Idealismo e Realismo, un approccio filosofico semplice. Per valorizzare la dimensione emotiva.

Riporto qui di seguito la concezione di idealismo e realismo da me impiegata nel libro “Le emozioni di base secondo Panksepp. Introduzione e connessioni filosofiche”. Detto in estrema sintesi, l’idealismo mette in luce il nostro ruolo di attori costitutivi del mondo, e si pone quindi come una piattaforma concettuale adatta per approcciare la dimensione emotiva, evitando il rischio di appiattire la nostra concezione delle emozioni al solo piano delle cose materiali.

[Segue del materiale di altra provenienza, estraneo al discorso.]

# Homologous recombination - Burkholderia pseudomallei NAU35A-3
KEGG pathway bpsa03440
Organism: Burkholderia pseudomallei NAU35A-3 (Prokaryotes > Bacteria > Betaproteobacteria > Burkholderia)
Class: Genetic Information Processing > Replication and repair

Homologous recombination (HR) is essential for the accurate repair of DNA double-strand breaks (DSBs), potentially lethal lesions. HR takes place in the late S-G2 phase of the cell cycle and involves the generation of a single-stranded region of DNA, followed by strand invasion, formation of a Holliday junction, DNA synthesis using the intact strand as a template, branch migration and resolution. It is investigated that RecA/Rad51 family proteins play a central role. The breast cancer susceptibility protein Brca2 and the RecQ helicase BLM (Bloom syndrome mutated) are tumor suppressors that maintain genome integrity, at least in part, through HR.

Genes
recJ (BBU_3284): single-stranded-DNA-specific exonuclease RecJ [K07462; EC 3.1.-.-]
ssb (BBU_1572): single-stranded DNA-binding protein [K03111]
recO (BBU_3131): DNA repair protein RecO [K03584]
recR (BBU_196): recombination protein RecR [K06187]
recA (BBU_1403): protein RecA [K03553]
polA (BBU_4245): DNA polymerase I family protein [K02335; EC 2.7.7.7]
ruvA (BBU_2662): Holliday junction DNA helicase RuvA [K03550]
ruvB (BBU_2661): Holliday junction DNA helicase RuvB [K03551; EC 5.6.2.4]
ruvC (BBU_2663): crossover junction endodeoxyribonuclease RuvC [K01159; EC 3.1.21.10]
recG (BBU_2693): ATP-dependent DNA helicase RecG [K03655; EC 5.6.2.4]
recB (BBU_915): exodeoxyribonuclease V, beta subunit [K03582; EC 3.1.11.5]
recD (BBU_914): exodeoxyribonuclease V, alpha subunit [K03581; EC 3.1.11.5]
dnaE (BBU_1070): DNA polymerase III, alpha subunit [K02337; EC 2.7.7.7]
dnaN (BBU_2016): DNA polymerase III, beta subunit [K02338; EC 2.7.7.7]
dnaX (BBU_194): DNA polymerase III, subunit gamma and tau [K02343; EC 2.7.7.7]
holA (BBU_2622): DNA polymerase III, delta subunit [K02340; EC 2.7.7.7]
holB (BBU_132): DNA polymerase III, delta' subunit [K02341; EC 2.7.7.7]
BBU_2996: exonuclease, DNA polymerase III, epsilon subunit family domain protein [K02342; EC 2.7.7.7]
dnaQ (BBU_852): DNA polymerase III, epsilon subunit [K02342; EC 2.7.7.7]
BBU_1213: DNA polymerase III chi subunit, HolC family protein [K02339; EC 2.7.7.7]
priA (BBU_2145): primosomal protein N' [K04066; EC 5.6.2.4]
BBU_156: putative primosomal replication protein n [K02686]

“L’opposizione fra realismo ed idealismo è vecchia di secoli, e non saremo noi qui in questa sede a venirne a capo, nondimeno è utile ai nostri scopi proporne un approccio semplice. Se io (realista) dico che c’è una realtà là fuori, subito tu (idealista) puoi farmi notare che c’è stato bisogno di un soggetto perché la mia affermazione potesse essere concepita, ma io (realista) posso risponderti che tale soggetto aveva bisogno di un sostegno materiale, ad esempio di un corpo con un sistema nervoso e poi tu (idealista) puoi di nuovo farmi notare che tutto questo discorso è creazione interna ad un soggetto.

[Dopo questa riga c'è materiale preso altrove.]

AGORA2 Escherichia coli KTE181: Propanoate metabolism
Organism: Escherichia coli KTE181
19 reactions and 39 genes.

reaction | equation | compartment | EC | gene rule | PMID
S Propane 1 2 diol dehydratase | (S)-propane-1,2-diol -> Water + Propanal | cytosol | 4.2.1.28 | A139_RS15765 or (WP_001090585.1 or A139_RS15755) or (WP_000405037.1 or A139_RS15760) | -
2-Hydroxybutyrate:NAD+ Oxidoreductase | 2-Hydroxybutyrate + Nicotinamide adenine dinucleotide <-> 2-Oxobutanoate + proton + Nicotinamide adenine dinucleotide - reduced | cytosol | 1.1.1.27 | A139_RS07185 | -
2-Oxobutanoate formate lyase | 2-Oxobutanoate + Coenzyme A -> Formate + Propanoyl-CoA | cytosol | 2.3.1.54 | (A139_RS05445 or A139_RS22735 or A139_RS09720) or A139_RS09720 | -
2-Methylcitrate Synthase | Water + Oxaloacetate + Propanoyl-CoA -> 2-methylcitrate(3-) + Coenzyme A + proton | cytosol | 2.3.3.5 | (A139_RS01195 or WP_001285890.1) or A139_RS05130 | -
2-methylcitrate dehydratase | 2-methylcitrate(3-) -> (Z)-but-2-ene-1,2,3-tricarboxylate + Water | cytosol | 4.2.1.79 | WP_001275859.1 or A139_RS01190 | -
2-methylisocitrate dehydratase | (Z)-but-2-ene-1,2,3-tricarboxylate + Water -> (2S,3R)-3-hydroxybutane-1,2,3-tricarboxylate | cytosol | 4.2.1.99 | - | -
methylisocitrate lyase | (2S,3R)-3-hydroxybutane-1,2,3-tricarboxylate <-> Pyruvate + Succinate | cytosol | 4.1.3.30 | WP_000052176.1 or A139_RS01200 | -
Malonyl CoA pyruvate carboxytransferase | Malonyl-CoA + Pyruvate <-> Acetyl-CoA + Oxaloacetate | cytosol | - | A139_RS03990 | -
Acetate--acrylate CoA-transferase | Acetyl-CoA + acrylate <-> Acetate + acryloyl-CoA(4-) | cytosol | - | WP_001532487.1 | -
S 2 Methyl 3 oxopropanoyl CoA pyruvate carboxyltransferase | (S)-methylmalonyl-CoA(5-) + Pyruvate <-> Oxaloacetate + Propanoyl-CoA | cytosol | - | A139_RS03990 | -
Propanoyl-CoA:acetyl-CoA C-acyltransferase | choloyl-CoA(4-) + Propanoyl-CoA <-> 3alpha,7alpha,12alpha-trihydroxy-24-oxo-5beta-cholestan-26-oyl-CoA(4-) + Coenzyme A | cytosol | - | A139_RS01150 or WP_001445686.1 | -
Phosphate acetyltransferase | hydrogenphosphate + Propanoyl-CoA -> Coenzyme A + Propanoyl phosphate | cytosol | 2.3.1.8 | A139_RS14100 or WP_000582992.1 or WP_000086716.1 | -
Propionate kinase | ADP + Propanoyl phosphate <-> ATP + Propionate | cytosol | 2.7.2.1 | (WP_000095707.1 or A139_RS14105 or A139_RS09715) or (A139_RS09715 or WP_001297162.1) or (WP_001297162.1 or A139_RS09715) | -
Acetate Coenzyme A Ligase (ADP-Forming) | ATP + Coenzyme A + Propionate -> ADP + hydrogenphosphate + Propanoyl-CoA | cytosol | 6.2.1.13 | (WP_000010251.1 or A139_RS01185) and (WP_000078200.1 or A139_RS04825) | -
Acetyl Coenzyme A Synthase (Propionate) | ATP + Coenzyme A + Propionate -> AMP + Propanoyl-CoA + Diphosphate | cytosol | 6.2.1.17 | WP_000010251.1 or A139_RS01185 | -
3-Hydroxypropionate Dehydrogenase | 3-hydroxypropionate + Nicotinamide adenine dinucleotide <-> proton + 3-oxopropanoate + Nicotinamide adenine dinucleotide - reduced | cytosol | 1.1.1.59 | A139_RS18545 | -
3-Oxopropanoate:NADP+ oxidoreductase (decarboxylating, CoA-acetylating) | Coenzyme A + 3-oxopropanoate + Nicotinamide adenine dinucleotide phosphate <-> proton + Malonyl-CoA + Nicotinamide adenine dinucleotide phosphate - reduced | cytosol | - | WP_000799946.1 or WP_001289182.1 or A139_RS08255 | -
Acetoacetyl Coenzyme A:Acetate Coa-Transferase | Acetoacetate + ATP + Coenzyme A -> Acetoacetyl-CoA + AMP + Diphosphate | cytosol | 6.2.1.16 | unknown gene and (A139_RS17135 or WP_001295492.1) | -
Methylmalonyl-CoA mutase | Succinyl-CoA <-> (R)-methylmalonyl-CoA(5-) | cytosol | 5.4.99.2 | A139_RS11115 or WP_000073260.1 | -

Genes: A139_RS15765, WP_001090585.1, A139_RS15755, WP_000405037.1, A139_RS15760, A139_RS07185, A139_RS18545, A139_RS17135, WP_001295492.1, WP_000010251.1, A139_RS01185, WP_000078200.1, A139_RS04825, WP_001532487.1, A139_RS03990, WP_001275859.1, A139_RS01190, WP_000052176.1, A139_RS01200, A139_RS01195, WP_001285890.1, A139_RS05130, A139_RS11115, WP_000073260.1, WP_000799946.1, WP_001289182.1, A139_RS08255, A139_RS05445, A139_RS22735, A139_RS09720, WP_000095707.1, A139_RS14105, A139_RS09715, WP_001297162.1, A139_RS01150, WP_001445686.1, A139_RS14100, WP_000582992.1, WP_000086716.1
One subsystem of Lactobacillus brevis strain SF15B (Tjmoutinho/Lactobacillus), a genome-scale metabolic model of Levilactobacillus brevis: 9 reactions and 9 genes.
The model file names no subsystems; reactions are grouped by the subsystem or pathway that their identifiers have in BiGG, VMH, KEGG or MetaCyc.

1. Serine-phosphoethanolamine ethanolaminephosphohydrolase, EC 3.1.4.13
   H2O + Serine phosphoethanolamine <-> L-Serine + H+ + Phosphoethanolamine  (cytosol)
   Genes: 1580_._168_._peg_._1851

2. CTP:ethanolamine-phosphate cytidylyltransferase, EC 2.7.7.14
   CTP + Phosphoethanolamine <-> PPi + CDPethanolamine  (cytosol)
   Genes: 1580_._168_._peg_._2014

3. sn-Glycero-3-phosphocholine glycerophosphohydrolase, EC 3.1.4.2, 3.1.4.46
   H2O + Glycerophosphocholine -> H+ + Glycerol-3-phosphate + Choline  (cytosol)
   Genes: 1580_._168_._peg_._1895 or 1580_._168_._peg_._2049 or 1580_._168_._peg_._446

4. sn-Glycerol-3-phosphate:NADP+ 2-oxidoreductase, EC 1.1.1.94
   NADP + Glycerol-3-phosphate <-> NADPH + H+ + Glycerone-phosphate  (cytosol)
   Genes: 1580_._168_._peg_._1815 or 1580_._168_._peg_._1815

5. sn-Glycerol-3-phosphate:NAD+ 2-oxidoreductase, EC 1.1.1.8, 1.1.1.94
   NAD + Glycerol-3-phosphate <-> NADH + H+ + Glycerone-phosphate  (cytosol)
   Genes: 1580_._168_._peg_._1815 or 1580_._168_._peg_._1815

6. sn-Glycero-3-phosphoethanolamine glycerophosphohydrolase, EC 3.1.4.2, 3.1.4.46
   H2O + Glycerophosphoethanolamine <-> H+ + Glycerol-3-phosphate + Aminoethanol  (cytosol)
   Genes: 1580_._168_._peg_._1895 or 1580_._168_._peg_._2049 or 1580_._168_._peg_._446

7. CTP:sn-glycerol-3-phosphate cytidylyltransferase, EC 2.7.7.39
   CTP + Glycerol-3-phosphate <-> PPi + CDPglycerol  (cytosol)
   Genes: 1580_._168_._peg_._351

8. ethanolamine ammonia-lyase (acetaldehyde-forming), EC 4.3.1.7
   Aminoethanol <-> NH3 + Acetaldehyde  (cytosol)
   Genes: 1580_._168_._peg_._443

9. ATP:choline phosphotransferase, EC 2.7.1.32
   ATP + Choline <-> ADP + H+ + Phosphocholine  (cytosol)
   Genes: 1580_._168_._peg_._1497

Subsystem: Glycerophospholipid metabolism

È abbastanza facile vedere che queste due mosse possono essere concatenate una sull’altra a formare un battibecco illimitato. Un punto di equilibrio sano potrebbe consistere in una cornice di riferimento idealista che ospita al suo interno un realistico riconoscimento delle parti solide del mondo (in questo modo la percezione della solidità della realtà prevale sul suo trovarsi fuori o dentro). Siamo dunque idealisti nel considerare il mondo come una creazione del soggetto, e siamo realisti nel riconoscere le parti solide del mondo, che dobbiamo accettare così come sono e non rispondono al nostro desiderio immediato. Ad esempio io posso prendere la decisione di uscire di casa, ma riconosco realisticamente che la decisione di vedere la tastiera rossa anziché nera non sta nelle mie possibilità. Siamo idealisti, di nuovo, nell’assumere il punto di vista per cui il mondo è creato dall’uomo, più precisamente dal lavoro dell’uomo, dove tale lavoro si pone in tanti modi qualitativamente differenti, dal costruire un muro di mattoni allo scrivere un software, dal prendere decisioni politiche allo scrivere libri, dall’alzare un braccio al produrre la percezione per mezzo del sistema nervoso.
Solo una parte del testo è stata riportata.